Pakistan man pleads guilty in $40 million diploma mill fraud in US
The accused and his co-conspirators made false representations to consumers to trick them into enrolling in purported colleges and high schools, and issued fake diplomas.world Updated: Apr 11, 2017 10:02 IST
A 31-year old Pakistani man has pleaded guilty for his role in a $140 million school and college “diploma mill” fraud run through a Pakistani company that was shut down by the country’s law enforcement.
Umair Hamid of Karachi pleaded guilty before US district Judge Ronnie Abrams on Monday for conspiring to commit wire fraud in connection with the international diploma mill scheme that collected tens of millions of dollars from thousands of customers. The charge carries a maximum sentence of 20 years in prison and Hamid will be sentenced in July.
He was arrested last December for his role in the scheme.
As alleged in the indictment, Hamid and his co-conspirators made false representations to consumers on websites and over the phone to trick them into enrolling in purported colleges and high schools, and issued fake diplomas upon receipt of upfront fees from consumers.
“Operating from Pakistan, Hamid helped fraudulently rake in millions of dollars from unwitting American consumers who paid to enroll in, and get degrees from, high schools and colleges that did not exist. As a result of his fraud, people who thought they were investing in an education received nothing more than worthless diplomas and a harsh lesson in the worldwide reach of deceit,” acting US attorney Joon Kim said.

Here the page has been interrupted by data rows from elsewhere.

A KEGG organism pathway
Organism: Streptococcus agalactiae ILRI112 (Prokaryotes > Bacteria > Bacilli > Streptococcus)

[Reactions]
* L-Aspartate => 4-Phospho-L-aspartate. ATP + L-Aspartate <=> ADP + 4-Phospho-L-aspartate (R00480, EC 2.7.2.4). Catalysed by aspartate kinase: SAIL_4190.
* 4-Phospho-L-aspartate => L-Aspartate 4-semialdehyde. L-Aspartate 4-semialdehyde + Orthophosphate + NADP+ <=> 4-Phospho-L-aspartate + NADPH + H+ (R02291, EC 1.2.1.11). Catalysed by aspartate-semialdehyde dehydrogenase: SAIL_11660.
* N-Acetyl-L-2-amino-6-oxopimelate => N6-Acetyl-LL-2,6-diaminoheptanedioate. N6-Acetyl-LL-2,6-diaminoheptanedioate + 2-Oxoglutarate <=> N-Acetyl-L-2-amino-6-oxopimelate + L-Glutamate (R04467, EC 2.6.1.-). Catalysed by aminotransferase: SAIL_520.
* N-Succinyl-LL-2,6-diaminoheptanedioate => LL-2,6-Diaminoheptanedioate. N-Succinyl-LL-2,6-diaminoheptanedioate + H2O <=> Succinate + LL-2,6-Diaminoheptanedioate (R02734, EC 3.5.1.18). Catalysed by succinyl-diaminopimelate desuccinylase: SAIL_16930.
* UDP-N-acetylmuramoyl-L-alanyl-gamma-D-glutamyl-meso-2,6-diaminopimelate => UDP-N-acetylmuramoyl-L-alanyl-D-glutamyl-6-carboxy-L-lysyl-D-alanyl-D-alanine. ATP + UDP-N-acetylmuramoyl-L-alanyl-gamma-D-glutamyl-meso-2,6-diaminopimelate + D-Alanyl-D-alanine <=> ADP + Orthophosphate + UDP-N-acetylmuramoyl-L-alanyl-D-glutamyl-6-carboxy-L-lysyl-D-alanyl-D-alanine (R04617, EC 6.3.2.10). Catalysed by UDP-N-acetylmuramoyl-tripeptide--D-alanyl-D-alanine ligase: SAIL_9130.
* L-Homoserine <=> L-Aspartate 4-semialdehyde. L-Homoserine + NAD+ <=> L-Aspartate 4-semialdehyde + NADH + H+ (R01773, EC 1.1.1.3). Catalysed by homoserine dehydrogenase: SAIL_12330.
* L-Homoserine <=> L-Aspartate 4-semialdehyde. L-Homoserine + NADP+ <=> L-Aspartate 4-semialdehyde + NADPH + H+ (R01775, EC 1.1.1.3). Catalysed by homoserine dehydrogenase: SAIL_12330.

Name of this pathway: Lysine biosynthesis - Streptococcus agalactiae ILRI112
KEGG pathway sagr00300
Class: Metabolism > Amino acid metabolism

Hamid, using the aliases “Shah Khan” and the “Shah”, and others operated a massive education “diploma mill” through the Pakistani company Axact, which described itself as one of the world’s leading information technology providers.
Hamid served as Axact’s assistant vice-president of International Relations and made misrepresentations to individuals across the world, including throughout the US and in New York, in order to dupe these individuals into enrolling in supposed high schools, colleges, and other educational institutions.
Consumers paid upfront fees to Hamid and his co-conspirators, believing that in return they would be enrolled in real educational courses and, eventually, receive legitimate degrees. Instead, after paying the upfront fees, consumers did not receive any legitimate instruction and were provided fake and worthless diplomas.
Axact promoted and claimed to have an affiliation with approximately 350 fictitious high schools and universities, which Axact advertised online to consumers as genuine schools.
During certain time periods since 2014, Axact received approximately 5,000 phone calls per day from individuals seeking to purchase Axact products or enroll in educational institutions supposedly affiliated with Axact.
Once a consumer paid for a school certificate or diploma that falsely reflected a completed course of study, Axact sales agents were trained to use sales techniques to persuade the consumer to purchase additional “accreditation” or “certifications” for such certificates or diplomas in order to make them appear more legitimate.
Axact, through Hamid and his co-conspirators, falsely “accredited” purported colleges and other educational institutions by arranging to have diplomas from these phony educational institutions affixed with fake stamps supposedly bearing the seal and signature of the US Secretary of State, as well as various state agencies and federal and state officials.
Hamid controlled websites of purported “schools” that falsely represented that consumers who “enrolled” with the schools by paying tuition fees would receive online instruction and coursework, sold bogus academic “accreditations” in exchange for additional fees and falsely represented that the schools had been certified or accredited by various educational organisations.
As a further part of the scheme, Hamid and a co-conspirator opened bank accounts in the US in the names of shell entities that received funds transferred by consumers in exchange for fake diplomas.
In May 2015, Axact was shut down by Pakistani law enforcement, and certain individuals associated with Axact were prosecuted in Pakistan.
However after May 2015, Hamid resumed his fraudulent business of selling fake diplomas to consumers in the US for upfront fees based upon false and fraudulent representations.
Most recently, Hamid traveled to the US in 2016 in order to open a bank account used to collect money from defrauded consumers.